Football: Myanmar fans get fleeting glimpse of Foxes

Leicester City's Australian goalkeeper Mark Schwarzer (right), midfielder Matty James (centre) and their teammates during their visit to the holy Shwedagon pagoda in Yangon, Myanmar, on May 22, 2016. PHOTO: EPA

YANGON (AFP) - Myanmar football fans flocked on Sunday (May 22) to see newly crowned English Premier League champions Leicester City as they made a whirlwind visit to Yangon and took in the city's stunning Shwedagon Pagoda.

The Foxes, who have spent a week soaking up the adulation of a growing Thai fanbase, were greeted with a cascade of selfies at Yangon airport before they were whisked away for a brief tour of the Shwedagon, which contains relics from the Buddha.

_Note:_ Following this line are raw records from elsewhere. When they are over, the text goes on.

# SA-1472702

Organism: Homo sapiens
Source: Enrichr library LINCS L1000 Chem Pert Consensus Sigs
Set type: genes differentially expressed after treatment with a drug or compound
Resource: https://maayanlab.cloud/sigcom-lincs/#/Download

Up-regulated or higher (246):
TRIM2, REG1A, CDC25A, API5, PSMF1, TSPAN4, MYB, ADAM22, PLA2G4A, TPK1, ADAM9, IGLL1, CXCL10, NPY1R, MCM10, SACM1L, MAGEA6, MAD2L1, SLC31A2, CENPU, TPST2, TBC1D4, ITK, TCL1B, HMGN3,
TMX1, PLA2G15, G3BP1, CASP8, DGKZ, NME3, VSIG4, AKAP12, SCAF11, CCL5, APOD, PIN1, CST7, ADAMDEC1, NRN1, MREG, RPS5, POLE, CXCL9, C1QB, NMU, DTL, FBXL5, LMNB1, HOPX,
YWHAH, IARS2, CTNND1, CPB1, CALM3, MFAP5, ARID1A, CRYM, RRM2, EFEMP1, MCTP2, IL27RA, USP3, CD320, NPTN, GZMB, HPS4, GRSF1, CHSY1, SOCS1, NEK2, DMXL2, ATP8A2, ORC1, AIM2,
FAM3C, CCNE2, TMEM131L, VAMP5, ABCA3, CST3, IL1R2, NMT2, VCAM1, POLR2L, TPSAB1, CCL19, XCL1, OPN3, MAGEB2, MAGEA12, SPRR1B, E2F8, KCTD5, THOC7, STK26, SELENOT, NFE2L3, KIF18B, SUN1,
CCK, ABCE1, SH3BGRL3, PHLDA2, UBA5, PKD2, WTAP, NPTX2, GZMK, TPD52L1, ST18, CITED2, PRF1, SYT1, DRAM1, RNF138, FBXO5, PTGER4, NETO2, NKG7, SLC6A8, FXYD3, CLCA2, GINS1, CHEK1,
QRSL1, S100A9, PHTF2, JAG1, GNPTAB, RAD51AP1, MGAT2, DEGS1, RNH1, SMCO4, FHL1, GTF2A2, CA2, NOTCH2, SERP1, SERPING1, MAGEA4, FIS1, TPSB2, BCR, CAV1, SFTPD, CYFIP1, S100A8, ADH1B,
USP7, TFPI, RNF6, AMD1, SNX10, TTF2, CIAO3, DPYSL2, CLEC10A, RAG1, ALDH3A2, S100A7, DLD, ETNK1, SGPP1, EDEM1, PPP2R3C, CD3D, FEZ1, ALDH5A1, OIP5, KIF23, BMP2, DPM3, PCNA,
PKP1, TMEM243, POLR3G, CXCL14, CADPS2, IMP3, MICU2, PAXIP1, ELP1, TMX4, DEFA5, CTSC, ELANE, ANKRD46, NUDT11, ACTL6A, GZMA, POLR2J2, TMEM177, PRR15L, IL32, EMP2, DSC3, CXCL11, MTCL1,
IDO1, HDDC2, RNF130, DDX3X, SNAP23, ZNF185, ST3GAL5, RAB38, TSPAN7, FAT1, POLG2, CDH16, GALNT14, CRYBG1, CD38, WASF1, CDC6, P2RY14, GSPT1, PLCB1, POLR1D, ZNHIT1, PCLO, MYO5A, TSPAN13,
FABP6, PLXNA1, TPTE, BMI1, TCL1A, CSTA, CD200, POLR3K, CPOX, ANOS1, TRIB2, CEP68, POLE2, SHCBP1, CCR2, ADCY1, LGALS2, ADAT1, GPNMB, RNPEP, ALDH1A1

Down-regulated or lower (246):
ABAT, ABCC5, ABHD2, AGT, AKR1C1, AKR1C2, AKR7A2, ALDH1A3, ALDH3B1, ALDOA, ANXA1, AQP1, ASRGL1, ATF3, ATF4, ATP6V1D, AZGP1, BBOF1, BBX, BCAS1, BDH2, BEX3, BHLHE41, BID, BIN1,
CAST, CCNL2, CD59, CDKN1A, CDKN2A, CEACAM1, CFB, CHFR, CHL1, COL14A1, COL16A1, COL3A1, COL4A5, COL5A1, COL9A3, CP, CRABP1, CREB3L1, CRK, CRYAB, CTSL, CTSV, CUEDC1, CX3CR1, CXCL8,
CYP27A1, CYTIP, DDIT3, DDIT4, DDR2, DEFB1, DHRS9, DLK1, DOK5, DPYSL3, EEF1D, ELF3, ENPP1, EPHB2, F3, FADS2, FGB, FGF1, FLNC, FOXC1, FRZB, G0S2, GABRP, GATM, GNAS,
GPM6B, GPR183, GPR37, GUCY1A1, GUCY1B1, HERC5, HERC6, HMGCS2, HMOX1, HOXB2, HSPA5, HTRA1, IFI27, IFI44, IFI44L, IFI6, IFIT1, IFIT2, IFIT3, IFITM1, IGF1, IKZF1, INHBB, IRF9, ISG15,
ISLR, ITGB4, ITM2C, ITPKB, KDM3A, KLF6, KLF7, KLF9, KLK6, KRT23, LAMB1, LAMC2, LAMP5, LAPTM5, LAT2, LCN2, LEPROT, LGALS1, LHPP, LMO2, LPL, LRIG1, LRRN3, LTF, MAFG,
MAGED2, MAP7, MARCKS, MATN2, MCAM, MGLL, MLPH, MMD, MT1F, MT1M, MUC16, MX1, MX2, NAV2, NEBL, NEFH, NOTCH1, NR1D2, NRCAM, NRIP3, OAS1, OAS2, OAS3, OASL, OLFML2A,
OPHN1, OXA1L, OXTR, P4HTM, PADI2, PBX3, PDE8B, PDZD2, PEG3, PELI1, PFKL, PFN2, PLAAT3, PLAUR, PLEKHB1, PLPP2, PLXNC1, PMP2, PPBP, PPIF, PSMA7, PSMD10, PTN, PTPRD, PTX3,
PUF60, QPRT, RASGRP3, RBP1, RCBTB2, REC8, RGCC, RHOBTB3, RIPK2, RPA3, RPN2, RPS4Y1, RSAD2, S100A2, SASH1, SAT1, SATB1, SCGB2A1, SCUBE2, SELENOP, SERPINA3, SERPINH1, SFRP4, SIGLEC15, SIK3,
SIRT3, SLC2A10, SLPI, SMARCA1, SORBS1, SPATS2L, SPIN1, SPINK1, SPON1, SPP1, SPRY4, SRC, SRPX2, ST6GAL1, STC2, STRA6, SYNM, TBX3, TCEAL9, THBS4, THY1, TMEM47, TMT1A, TNFAIP2, TNFAIP6,
TNFRSF10B, TPBG, TRIM29, TRPS1, TSC22D3, TSPAN3, TUBA4A, TWIST1, U2AF1, UCP2, UGT2B28, UPK1B, USP18, USP6NL, VAT1, WASL, XAF1, ZBTB38, ZFHX4, ZIC1, ZNF721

Italian manager Claudio Ranieri, his hands clasped in respect, knelt alongside Leicester's Thai owner, billionaire Vichai Srivaddhanaprabha, and several players in front of the glittering pagoda that soars over Yangon's skyline.

Duty free magnate Vichai is a devout Buddhist renowned for his deeply superstitious approach to club affairs.

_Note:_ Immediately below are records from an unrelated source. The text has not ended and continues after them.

Organism: Homo sapiens
Source: Enrichr library LINCS L1000 Chem Pert
Set type: genes differentially expressed after treatment with a drug or compound
Resource: https://clue.io/

Up-regulated or higher (29):
- SNCA (synuclein alpha)
- IGFBP1 (insulin like growth factor binding protein 1)
- MAIP1 (matrix AAA peptidase interacting protein 1)
- ITGA5 (integrin subunit alpha 5)
- TLCD3A (TLC domain containing 3A)
- CEP76 (centrosomal protein 76)
- CYLD (CYLD lysine 63 deubiquitinase)
- AAGAB (alpha and gamma adaptin binding protein)
- AGXT (alanine--glyoxylate aminotransferase)
- LHFPL6 (LHFPL tetraspan subfamily member 6)
- IGFBP2 (insulin like growth factor binding protein 2)
- ASRGL1 (asparaginase and isoaspartyl peptidase 1)
- SLC27A3 (solute carrier family 27 member 3)
- CRY2 (cryptochrome circadian regulator 2)
- CDH3 (cadherin 3)
- KRT31 (keratin 31)
- TBL1Y (transducin beta like 1 Y-linked)
- CREBBP (CREB binding lysine acetyltransferase)
- ADCY2 (adenylate cyclase 2)
- ADH5 (alcohol dehydrogenase 5 (class III), chi polypeptide)
- CASKIN2 (CASK interacting protein 2)
- CD7 (CD7 molecule)
- CCDC25 (coiled-coil domain containing 25)
- BIRC2 (baculoviral IAP repeat containing 2)
- SMNDC1 (survival motor neuron domain containing 1)
- NUS1P3 (NUS1 pseudogene 3)
- GRN (granulin precursor)
- CDC27 (cell division cycle 27)
- PTK2B (protein tyrosine kinase 2 beta)

Down-regulated or lower (18):
AOX1, AQP1, ARPC2, CALCRL, CHP2, COX7C, CPA2, DCP1A, FKBP1A, FN1, HAB1, HSPH1, IGHM, IL1R1, MELK, NUSAP1, PLEKHH3, TAPBPL

Gene list: CPC013 MCF7 6H-t6129388-10.0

During Leicester's odds-defying title-winning season Vichai repeatedly flew Thai monks to the British city to bless the team and stadium.

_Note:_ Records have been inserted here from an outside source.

# BRD-K10876822

Organism: Homo sapiens
Source: Harmonizome dataset LINCS L1000 CMAP Chemical Perturbation Consensus Signatures
Set type: small molecule perturbation
Association: gene-small molecule associations by differential expression of gene following small molecule perturbation
Measurement: gene expression by L1000 assay

Increased expression (257):
BLM SRRD EPCIP MYL1 TXN2 MGAT4A MAPK10 CTSW RPS28 CCNT1 GABRB1 DPF3 CSF1R DSCR4 ATP1B2 IL1RAP SOSTDC1 AHDC1 TYROBP SPRING1 MED9 ADORA3 WRAP53 ECE2 UQCR10
REEP2 CAMK2B SHROOM2 FAM120C ALK INPP5K GRIA4 SLC1A1 MT3 TREM2 IGSF1 USP18 NUDT7 SNTA1 HMGXB3 MVB12B PIN4 PARP8 FAM90A1 MAGEB2 HCRTR2 FCER1G FGD6 ISG15 MAP2K3
MYL4 ZCCHC2 ADAMTS12 CEBPA CRYGA HEXIM1 CCL5 EFR3A NTNG1 PRKCA POLR2L BCL7A C1orf21 RITA1 SHQ1 YTHDF1 MAPK1 NOX4 CHST10 HOXD13 IPPK NKRF APOC2 CSTF2 CPE
ACTG2 CNGA3 CCDC88A FABP7 LGALS3 TXLNG COL8A2 ACSBG1 CAMP VASH1 TNFRSF11A POU3F2 CACNG1 EFHD2 GALR3 TCP10L CPVL LMOD1 MRPL40 TAAR3P NOSIP PMFBP1 REG1A CNNM4 RPL23AP7
M6PR PRKRIP1 G6PC2 KIF20B SLC25A12 ADTRP OR1F1 FGF14 POLR1D SLC9A1 MTMR14 IFIT5 ATG16L1 TGFA SLC45A2 MRNIP SNRNP25 PRLR XYLT1 SMPD2 PPP2R5D POLE KCNJ16 SPATA6 ATOH1
TMED3 DNAH9 SYNCRIP ABCB7 PIERCE1 IFIT1 ERCC6L TEX15 XKR8 LONRF3 NXPH4 SSX2IP SPHK1 OAS1 C1orf54 CHMP1A UBAC1 BLVRB LINC02249 SMPDL3A EOLA2 RNASE3 TEX13B NR2E1 WAS
XPNPEP3 SCLY TTC38 FYB1 ACP6 RALGAPB ANGPT4 IFI6 BCO1 CRCP SULT4A1 NDUFA9 PRDM12 CYSLTR2 GID8 RGS19 ARSF TMEM51 MCAT HCRT TARP SMURF2 EOLA1 LYL1 UGT2A3
PTTG1 PPY PEBP1 LOC100130331 OR10J1 CA7 VPS33B GGT5 CNN1 HTR6 IPO13 PRKACG CENPA MAP3K13 KPNA1 G3BP2 ZNF335 MLF2 LDLRAD4 HIP1R CTSG SP140L TRAPPC4 TUBB4B SLCO1C1
SAFB2 EPS15L1 CROT AGO3 GNA12 JUP IFIH1 CRKL NR2F1 PADI2 KIF4A MTMR12 FLT3 EPHA4 KIRREL1 RNGTT DES SBNO1 SAP30L HIVEP3 MT4 PARD6B TSPAN9 AMOT GAL
AMD1 CCR4 FLAD1 STAB2 MX1 SELPLG NPAP1 PRAMEF10 XPO4 H4C1 TTI2 ORC3 MATCAP2 ENDOD1 ALDH2 ARHGEF4 SOD1 BBS4 KCNK12 GCAT AGRP CDC27 SGTA PITPNC1 AZGP1P1
PLEKHB2 SLC16A10 CNP CCDC71 CLCN4 SPACA1 CA5A

Decreased expression (215):
RBM6 CLASRP CTCF MEST C14orf93 RBM5 PGGHG VGLL3 IVNS1ABP GTF2H4 HNRNPH3 SRRM2 TCP11L1 DMC1 SEMA3C SLAMF7 NUCKS1 SETDB1 VCPKMT IRF4 FAM149B1 HNRNPDL AMIGO2 BAZ2B NUCB2
PLXNB1 GNPDA1 POU2AF1 FNBP4 LAX1 SRSF4 HMGCL VPS52 TSC22D1 RGL2 DAPP1 NEAT1 RMND5B AVEN OGFOD3 CALCA GP6 MUC1 GSDME IBTK BRD7 EPS8L2 CBX1 NCBP3 GANAB
PTGIR SPG11 COG4 PHF24 LMNB1 RAB2A CETN3 S100A2 PRPF31 CTC1 EMSY PEA15 SOX4 CLK2 ABCF1 EYA2 SEH1L NKTR SHMT2 IL2 BBIP1 PLEKHA6 EML2 RFX3 CLCC1
PSMD5 MECOM NOAZFP DSG3 NDST1 CYTIP TRO SERPINA10 LRP12 ADCY3 LIG3 GABPB1 MAL MMP19 TSR1 NAB1 FBXL5 PCK2 SIGMAR1 PHACTR4 LAPTM4B OTOF CYREN LUC7L PSMC3
DDAH2 TSPAN3 GDF10 PDS5A STAMBPL1 CYP2D7 PAFAH1B1 RAB28 PLEKHS1 SEC14L1 SNAI2 MYC PDYN FHL2 ZNF768 ECPAS ADH7 WDR6 SLC30A9 SUPT20H RUFY1 GPR161 RPL3 ADAMTSL4 F7
ABCA6 ARFIP1 PRND MGAT2 FUT1 SCAF8 ZNF146 RBM4 LRFN3 MUC16 P2RX4 TINF2 PODNL1 WSB1 P3H3 CBS PDXK WWC2 KAT5 MCL1 THOC1 AQP6 IL21 LUC7L2 UIMC1
PRKRA PHKB CPS1 GRAMD2B SELL CAMTA2 GTPBP2 C1orf56 PTPN2 AMOTL2 PRKD1 DNAJC17 SERPINE1 PIGO CCS SLC4A10 SENP3 PTH2R TIA1 SIRAL2 DENND4B INHBB TCF12 FMNL1 HNRNPA3
MAP4K5 SAGE1 CDK5RAP3 KPNB1 FKBP2 OARD1 CSTPP1 EFCAB14 ITGB8 CEP192 UPK1B PTGIS PLCB1 TJP2 OR1E1 CFB GTF3C5 ARID5B PADI3 PCNX1 RRBP1 HMGN4 FLOT1 ERBB3 IL4
TNFRSF14 TNFAIP1 EMC2 PDE1A RING1 TRIM22 APOBEC3F MTHFSD TMEM33 RAB27B TRIM44 TJP1 EMP1 CD200 KHDRBS1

The club have attracted new fans across Asia since their 5,000-1 outsider title win, even winning over some supporters from traditional regional favourites Manchester United.

"All football fans like Leicester because they tried very hard and gave the best they had," Chan Myae Ko Ko Lwin, who is organising a fans' welcoming party, told AFP.

Supporters, some wearing football strips, swarmed around members of the team, taking selfies with the players as they walked around Shwedagon's towering golden spire.

For 11-year-old Ye Yint Htet, among the scores who had waited patiently at the pagoda, his new loyalty to the once unheralded side stemmed from their name.

"Foxes follow their prey in a group. Likewise, Leicester play in a group," he said.

Myanmar is football-mad like much of Southeast Asia.

It was once a regional soccer powerhouse but football struggled for a time, like all other sports, under military rule.

The domestic league was however rebooted under General Than Shwe, who was head of state from 1992 to 2011. He is believed to have ordered mega-rich businessmen, who made fortunes under the junta, to stump up millions of dollars for new teams.

Those teams now play in an increasingly competitive Myanmar National League.

Elections last November ushered in the first civilian government for almost half a century.

But the football federation is still led by a media-friendly army "crony" called Zaw Zaw, who forged a mining, banking and hotel empire under the former junta.

In Thailand, Leicester held several promotional events, capped by an open-top bus parade - complete with the Premier League trophy - through central Bangkok on Thursday that drew thousands of curious bystanders.